Formal Verification Tool Evaluation For Unmanned Aircraft Containing Complex Functions

Abstract

The expected proliferation of UAS in the NAS requires technologies that ensure safe operation. There is significant interest from industry and civil aviation authorities to have a standard practice to enable flight operations for UAS containing flight safety critical functions which are too costly to certify. Developing a certification path for these UAS technologies could advance safety of UAS operating in the NAS. In response to this need ASTM released standard F3269-17 in 2018. This standard proposes a run-time assurance architecture whereby an untrusted or non-pedigreed and therefore non-certified flight safety critical function (complex function) can be included in a UAS avionics system that can be certified.
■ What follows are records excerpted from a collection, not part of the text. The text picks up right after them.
- Ethanol [periplasm] + H+ [periplasm] <=> Ethanol [cytosol] + H+ [cytosol]. ethanol reversible transport via proton symport, periplasmatic, no gene assigned.
- Ezetimibe Glucuronide [extracellular space] <=> Ezetimibe Glucuronide [periplasm]. Ezetimibe Glucuronide diffusion extracellular to periplasm, no gene assigned.
- Ezetimibe Glucuronide [periplasm] + H+ [periplasm] => Ezetimibe Glucuronide [cytosol] + H+ [cytosol]. Glucuronate transport in via proton symport Ezetimibe Glucuronide, periplasmatic, no gene assigned.
- Ezetimibe [cytosol] => Ezetimibe [periplasm]. beta-glucuronidase reaction product export Ezetimibe, periplasmatic, no gene assigned.
- Ezetimibe [extracellular space] <=> Ezetimibe [periplasm]. Ezetimibe diffusion extracellular to periplasm, no gene assigned.
- formaldehyde [extracellular space] <=> formaldehyde [periplasm]. formaldehyde diffusion extracellular to periplasm, no gene assigned.
- formaldehyde [periplasm] <=> formaldehyde [cytosol]. Free Diffusion, periplasmatic, no gene assigned.
- 5-Fluorocytosine [extracellular space] <=> 5-Fluorocytosine [periplasm]. 5-Fluorocytosine diffusion extracellular to periplasm, no gene assigned.
- 5-Fluorocytosine [periplasm] <=> 5-Fluorocytosine [cytosol]. 5-fluorocytosine transport via Faciliated Diffusion, periplasmatic, no gene assigned.
- Fe2+ [extracellular space] <=> Fe2+ [periplasm]. Fe2+ diffusion extracellular to periplasm, no gene assigned.
- ATP [cytosol] + Fe2+ [periplasm] + H2O [cytosol] => ADP [cytosol] + Fe2+ [cytosol] + H+ [cytosol] + phosphate [cytosol]. iron (II) transport via ABC system, periplasmatic, no gene assigned.
- Fe3+ [extracellular space] <=> Fe3+ [periplasm]. Fe3+ diffusion extracellular to periplasm, no gene assigned.
- ATP [cytosol] + Fe3+ [periplasm] + H2O [cytosol] => ADP [cytosol] + Fe3+ [cytosol] + H+ [cytosol] + phosphate [cytosol]. iron (III) transport via ABC system, periplasmatic (EC 3.6.3.30), no gene assigned.
- Fe3+ [periplasm] => Fe3+ [cytosol]. iron III transport, periplasmatic, no gene assigned.
- Ferrichrome [extracellular space] <=> Ferrichrome [periplasm]. Ferrichrome diffusion extracellular to periplasm, no gene assigned.
- ATP [cytosol] + Ferrichrome [periplasm] + H2O [cytosol] => ADP [cytosol] + Ferrichrome [cytosol] + H+ [cytosol] + phosphate [cytosol]. Ferrichrome transport via ABC module, periplasmatic (EC 3.6.3.34), no gene assigned.
- Folate [cytosol] => Folate [periplasm]. Folate secretion, periplasmatic, no gene assigned.
- Folate [extracellular space] <=> Folate [periplasm]. Folate diffusion extracellular to periplasm, no gene assigned.
- Formate [extracellular space] <=> Formate [periplasm]. Formate diffusion extracellular to periplasm, no gene assigned.
- Formate [periplasm] + H+ [periplasm] <=> Formate [cytosol] + H+ [cytosol]. formate transport in via proton symport, periplasmatic, no gene assigned.
- D-Fructuronate [extracellular space] <=> D-Fructuronate [periplasm]. D-Fructuronate diffusion extracellular to periplasm, no gene assigned.
- D-Fructuronate [periplasm] + H+ [periplasm] <=> D-Fructuronate [cytosol] + H+ [cytosol]. D-fructuronate transport via proton symport, reversible, periplasmatic, no gene assigned.
- D-Fructose [extracellular space] <=> D-Fructose [periplasm]. D-Fructose diffusion extracellular to periplasm, no gene assigned.
- D-Fructose [periplasm] + Phosphoenolpyruvate [cytosol] => D-Fructose 1-phosphate [cytosol] + Pyruvate [cytosol]. D-fructose transport via PEP:Pyr PTS, periplasmatic, no gene assigned.
- L-Fucose 1-phosphate [extracellular space] <=> L-Fucose 1-phosphate [periplasm]. L-Fucose 1-phosphate diffusion extracellular to periplasm, no gene assigned.
- L-Fucose 1-phosphate [periplasm] + 2 phosphate [cytosol] <=> L-Fucose 1-phosphate [cytosol] + 2 phosphate [periplasm]. Fucose 1-phosphate transport via phosphate antiport, periplasmatic, no gene assigned.
- Fumarate [extracellular space] <=> Fumarate [periplasm]. Fumarate diffusion extracellular to periplasm, no gene assigned.
- Fumarate [periplasm] + 2 H+ [periplasm] => Fumarate [cytosol] + 2 H+ [cytosol]. Fumarate transport via proton symport (2 H), periplasmatic, no gene assigned.
- Fumarate [cytosol] <=> Fumarate [periplasm]. Fumarate transport via diffusion, periplasmatic, no gene assigned.
- Fumarate [periplasm] + H+ [periplasm] => Fumarate [cytosol] + H+ [cytosol]. fumarate irreversible transport via symport, periplasmatic, no gene assigned.
- fluvstatin-glucuronide [extracellular space] <=> fluvstatin-glucuronide [periplasm]. fluvstatin-glucuronide diffusion extracellular to periplasm, no gene assigned.
- fluvstatin-glucuronide [periplasm] + H+ [periplasm] => fluvstatin-glucuronide [cytosol] + H+ [cytosol]. Glucuronate transport in via proton symport fluvstatin-glucuronide, periplasmatic, no gene assigned.
- des-isopropyl-dihydro-fluvastatin-tetranor-glucuronide [extracellular space] <=> des-isopropyl-dihydro-fluvastatin-tetranor-glucuronide [periplasm]. des-isopropyl-dihydro-fluvastatin-tetranor-glucuronide diffusion extracellular to periplasm, no gene assigned.
- des-isopropyl-dihydro-fluvastatin-tetranor-glucuronide [periplasm] + H+ [periplasm] => des-isopropyl-dihydro-fluvastatin-tetranor-glucuronide [cytosol] + H+ [cytosol]. Glucuronate transport in via proton symport des-isopropyl-dihydro-fluvastatin-tetranor-glucuronide, periplasmatic, no gene assigned.
- des-isopropyl-dihydro-fluvastatin-tetranor [cytosol] => des-isopropyl-dihydro-fluvastatin-tetranor [periplasm]. beta-glucuronidase reaction product export des-isopropyl-dihydro-fluvastatin-tetranor, periplasmatic, no gene assigned.
- des-isopropyl-dihydro-fluvastatin-tetranor [extracellular space] <=> des-isopropyl-dihydro-fluvastatin-tetranor [periplasm]. des-isopropyl-dihydro-fluvastatin-tetranor diffusion extracellular to periplasm, no gene assigned.
- fluvastatin [cytosol] => fluvastatin [periplasm]. beta-glucuronidase reaction product export fluvastatin, periplasmatic, no gene assigned.
- fluvastatin [extracellular space] <=> fluvastatin [periplasm]. fluvastatin diffusion extracellular to periplasm, no gene assigned.
- D-Glucose 6-phosphate [extracellular space] <=> D-Glucose 6-phosphate [periplasm]. D-Glucose 6-phosphate diffusion extracellular to periplasm, no gene assigned.
- D-Glucose 6-phosphate [periplasm] + 2 phosphate [cytosol] => D-Glucose 6-phosphate [cytosol] + 2 phosphate [periplasm]. Glucose-6-phosphate transport via phosphate antiport, periplasmatic, no gene assigned.
- D-Galactonate [extracellular space] <=> D-Galactonate [periplasm]. D-Galactonate diffusion extracellular to periplasm, no gene assigned.
- D-Galactonate [periplasm] + H+ [periplasm] <=> D-Galactonate [cytosol] + H+ [cytosol]. D-galactonate transport via proton symport, reversible, periplasmatic, no gene assigned.
- D-Galactarate [extracellular space] <=> D-Galactarate [periplasm]. D-Galactarate diffusion extracellular to periplasm, no gene assigned.
- D-Galactarate [periplasm] + H+ [periplasm] <=> D-Galactarate [cytosol] + H+ [cytosol]. galactarate transport in via proton symport, periplasmatic, no gene assigned.
- galactitol [extracellular space] <=> galactitol [periplasm]. galactitol diffusion extracellular to periplasm, no gene assigned.
- galactitol [periplasm] + Phosphoenolpyruvate [cytosol] => Galactitol 1-phosphate [cytosol] + Pyruvate [cytosol]. Galactitol transport via PEP:Pyr PTS, periplasmatic, no gene assigned.
- D-Galacturonate [cytosol] + H+ [cytosol] <=> D-Galacturonate [periplasm] + H+ [periplasm]. galacturonate transport in via proton symport, periplasmatic, no gene assigned.
- D-Galacturonate [extracellular space] <=> D-Galacturonate [periplasm]. D-Galacturonate diffusion extracellular to periplasm, no gene assigned.
- D-Galactose [extracellular space] <=> D-Galactose [periplasm]. D-Galactose diffusion extracellular to periplasm, no gene assigned.
- ATP [cytosol] + D-Galactose [periplasm] + H2O [cytosol] => ADP [cytosol] + D-Galactose [cytosol] + H+ [cytosol] + phosphate [cytosol]. D-galactose transport via ABC system, periplasmatic (EC 3.6.3.17), no gene assigned.
- D-Galactose [periplasm] <=> D-Galactose [cytosol]. Galactose Transport (Uniport), periplasmatic, no gene assigned.
- D-Galactose [periplasm] + 2 H+ [periplasm] => D-Galactose [cytosol] + 2 H+ [cytosol]. D-Galactose Transport via Proton Symport, periplasmatic, no gene assigned.
- D-Glucosamine [extracellular space] <=> D-Glucosamine [periplasm]. D-Glucosamine diffusion extracellular to periplasm, no gene assigned.
- D-Glucosamine [periplasm] + Phosphoenolpyruvate [cytosol] => D-Glucosamine 6-phosphate [cytosol] + Pyruvate [cytosol]. D-glucosamine transport via PEP:Pyr PTS, periplasmatic, no gene assigned.
- gamma-butyrobetaine [cytosol] => gamma-butyrobetaine [periplasm]. gamma-butyrobetaine transport, periplasmatic, no gene assigned.
- glycocholate [extracellular space] <=> glycocholate [periplasm]. Glycocholate diffusion extracellular to periplasm, no gene assigned.
- glucuronide-conjugate of 3-methoxy-acetaminophen [extracellular space] <=> glucuronide-conjugate of 3-methoxy-acetaminophen [periplasm]. glucuronide-conjugate of 3-methoxy-acetaminophen diffusion extracellular to periplasm, no gene assigned.
- glucuronide-conjugate of 3-methoxy-acetaminophen [periplasm] + H+ [periplasm] => glucuronide-conjugate of 3-methoxy-acetaminophen [cytosol] + H+ [cytosol]. Glucuronate transport in via proton symport glucuronide-conjugate of 3-methoxy-acetaminophen, periplasmatic, no gene assigned.
- D-gluconate [extracellular space] <=> D-gluconate [periplasm]. D-gluconate diffusion extracellular to periplasm, no gene assigned.
- D-gluconate [periplasm] + H+ [periplasm] <=> D-gluconate [cytosol] + H+ [cytosol]. D-gluconate transport via proton symport, reversible, periplasmatic, no gene assigned.
- D-glucarate(2-) [extracellular space] <=> D-glucarate(2-) [periplasm]. D-glucarate(2-) diffusion extracellular to periplasm, no gene assigned.
- D-glucarate(2-) [periplasm] + H+ [periplasm] <=> D-glucarate(2-) [cytosol] + H+ [cytosol]. glucarate transport in via proton symport, periplasmatic, no gene assigned.
- D-glucuronate [extracellular space] <=> D-glucuronate [periplasm]. D-glucuronate diffusion extracellular to periplasm, no gene assigned.
- D-glucuronate [periplasm] + H+ [periplasm] <=> D-glucuronate [cytosol] + H+ [cytosol]. glucuronate transport in via proton symport, periplasmatic, no gene assigned.
- D-glucose [extracellular space] <=> D-glucose [periplasm]. D-glucose diffusion extracellular to periplasm, no gene assigned.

GE Aviation is developing an avionics solution intended for safe operation of UAS. As part of ensuring safe operation of UAS GE Aviation's avionics implements a runtime safety assurance (RTA) system that follows the guidelines laid out in the ASTM F3269-17 standard. Formal methods-based verification and validation (V&V) tools hold great promise for addressing the exploding cost of performing V&V on flight safety critical systems that include software. However, there are very few examples demonstrating a side-by-side comparison of the traditional V&V approach and a V&V approach where formal methods-based tools are used at appropriate steps in the process. This paper presents a side-by-side comparison of a complete V&V process for the RTA using both traditional and formal methods-based V&V and shows the benefits of formal tools applied at various early stages of the V&V process. More specifically this paper shows a comparison for the generation of the following evidence for the RTA: Requirements analysis, test case generation, and prof that requirements are fully implemented by the select sub-systems and/or components architecture.